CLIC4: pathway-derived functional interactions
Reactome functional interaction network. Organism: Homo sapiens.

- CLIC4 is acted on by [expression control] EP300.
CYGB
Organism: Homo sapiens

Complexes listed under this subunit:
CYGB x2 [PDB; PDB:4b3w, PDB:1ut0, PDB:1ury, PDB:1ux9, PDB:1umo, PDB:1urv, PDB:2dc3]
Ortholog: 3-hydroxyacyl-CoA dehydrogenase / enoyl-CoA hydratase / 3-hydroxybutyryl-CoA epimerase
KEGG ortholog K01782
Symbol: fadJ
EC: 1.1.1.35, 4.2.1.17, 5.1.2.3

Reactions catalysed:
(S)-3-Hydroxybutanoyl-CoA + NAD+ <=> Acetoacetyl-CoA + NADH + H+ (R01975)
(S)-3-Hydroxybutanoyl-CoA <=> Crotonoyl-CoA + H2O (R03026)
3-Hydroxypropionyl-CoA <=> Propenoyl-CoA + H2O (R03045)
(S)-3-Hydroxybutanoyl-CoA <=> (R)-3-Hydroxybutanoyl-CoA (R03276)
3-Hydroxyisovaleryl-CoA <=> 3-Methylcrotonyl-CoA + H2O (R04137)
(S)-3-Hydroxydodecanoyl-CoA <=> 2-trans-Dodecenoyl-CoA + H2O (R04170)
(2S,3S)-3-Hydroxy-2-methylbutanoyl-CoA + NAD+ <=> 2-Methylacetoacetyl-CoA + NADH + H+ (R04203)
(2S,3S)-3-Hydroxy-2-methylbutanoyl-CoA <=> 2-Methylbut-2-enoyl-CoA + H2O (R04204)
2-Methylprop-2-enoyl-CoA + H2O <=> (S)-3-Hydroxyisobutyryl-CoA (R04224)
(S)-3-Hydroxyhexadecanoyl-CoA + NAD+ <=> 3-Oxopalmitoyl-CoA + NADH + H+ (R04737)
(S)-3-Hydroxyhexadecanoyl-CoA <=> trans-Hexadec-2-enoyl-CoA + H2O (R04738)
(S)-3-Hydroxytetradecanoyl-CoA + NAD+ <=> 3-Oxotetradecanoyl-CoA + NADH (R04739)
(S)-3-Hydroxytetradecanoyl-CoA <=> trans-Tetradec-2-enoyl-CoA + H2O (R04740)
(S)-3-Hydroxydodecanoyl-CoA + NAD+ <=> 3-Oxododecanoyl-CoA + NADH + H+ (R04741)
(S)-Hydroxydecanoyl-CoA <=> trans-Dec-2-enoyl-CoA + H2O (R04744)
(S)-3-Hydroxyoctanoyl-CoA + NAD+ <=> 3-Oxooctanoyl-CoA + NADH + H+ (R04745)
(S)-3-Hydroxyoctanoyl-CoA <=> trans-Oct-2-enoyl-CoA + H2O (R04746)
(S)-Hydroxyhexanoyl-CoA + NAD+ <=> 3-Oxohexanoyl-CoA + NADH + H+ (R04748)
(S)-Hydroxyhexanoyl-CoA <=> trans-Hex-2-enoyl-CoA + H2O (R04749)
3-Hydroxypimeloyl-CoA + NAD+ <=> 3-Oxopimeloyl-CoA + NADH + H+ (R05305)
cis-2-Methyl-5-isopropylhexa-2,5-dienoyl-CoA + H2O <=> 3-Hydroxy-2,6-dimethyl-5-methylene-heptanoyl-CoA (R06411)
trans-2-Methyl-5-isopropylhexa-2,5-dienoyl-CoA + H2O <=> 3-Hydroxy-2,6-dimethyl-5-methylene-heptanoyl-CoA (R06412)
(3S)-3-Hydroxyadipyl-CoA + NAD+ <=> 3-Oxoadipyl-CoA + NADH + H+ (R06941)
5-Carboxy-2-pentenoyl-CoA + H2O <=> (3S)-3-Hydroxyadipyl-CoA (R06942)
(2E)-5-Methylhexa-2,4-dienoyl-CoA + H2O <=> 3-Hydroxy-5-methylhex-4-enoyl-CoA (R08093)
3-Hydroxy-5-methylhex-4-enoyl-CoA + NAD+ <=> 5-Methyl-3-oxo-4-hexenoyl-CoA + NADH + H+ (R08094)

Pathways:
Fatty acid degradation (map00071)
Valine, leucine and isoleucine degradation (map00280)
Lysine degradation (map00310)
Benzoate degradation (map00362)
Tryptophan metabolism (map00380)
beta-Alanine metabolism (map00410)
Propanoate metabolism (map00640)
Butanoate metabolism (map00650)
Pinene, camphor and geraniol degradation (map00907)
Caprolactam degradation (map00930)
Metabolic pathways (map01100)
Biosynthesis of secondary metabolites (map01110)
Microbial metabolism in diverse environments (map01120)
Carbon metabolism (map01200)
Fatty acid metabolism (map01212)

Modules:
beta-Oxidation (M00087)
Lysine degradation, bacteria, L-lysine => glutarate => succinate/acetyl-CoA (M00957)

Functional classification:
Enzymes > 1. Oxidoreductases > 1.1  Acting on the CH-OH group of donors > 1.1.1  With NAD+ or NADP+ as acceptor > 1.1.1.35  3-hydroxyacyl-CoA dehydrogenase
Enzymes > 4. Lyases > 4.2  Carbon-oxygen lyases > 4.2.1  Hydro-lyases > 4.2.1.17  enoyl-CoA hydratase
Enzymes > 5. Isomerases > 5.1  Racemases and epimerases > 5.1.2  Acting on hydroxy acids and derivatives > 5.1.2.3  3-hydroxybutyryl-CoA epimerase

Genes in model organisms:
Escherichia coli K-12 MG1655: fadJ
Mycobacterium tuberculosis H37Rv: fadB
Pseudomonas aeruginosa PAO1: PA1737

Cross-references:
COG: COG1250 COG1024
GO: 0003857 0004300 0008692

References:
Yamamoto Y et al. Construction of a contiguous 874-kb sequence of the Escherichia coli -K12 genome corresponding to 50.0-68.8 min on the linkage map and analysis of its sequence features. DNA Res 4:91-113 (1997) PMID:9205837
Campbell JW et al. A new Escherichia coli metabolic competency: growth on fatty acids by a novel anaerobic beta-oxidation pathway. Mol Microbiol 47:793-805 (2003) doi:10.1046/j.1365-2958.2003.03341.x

TASK ITEM:
Take each line from the preceding material that contains "dienoyl" and copy it.

EXERCISE RESPONSE:
cis-2-Methyl-5-isopropylhexa-2,5-dienoyl-CoA + H2O <=> 3-Hydroxy-2,6-dimethyl-5-methylene-heptanoyl-CoA (R06411)
trans-2-Methyl-5-isopropylhexa-2,5-dienoyl-CoA + H2O <=> 3-Hydroxy-2,6-dimethyl-5-methylene-heptanoyl-CoA (R06412)
(2E)-5-Methylhexa-2,4-dienoyl-CoA + H2O <=> 3-Hydroxy-5-methylhex-4-enoyl-CoA (R08093)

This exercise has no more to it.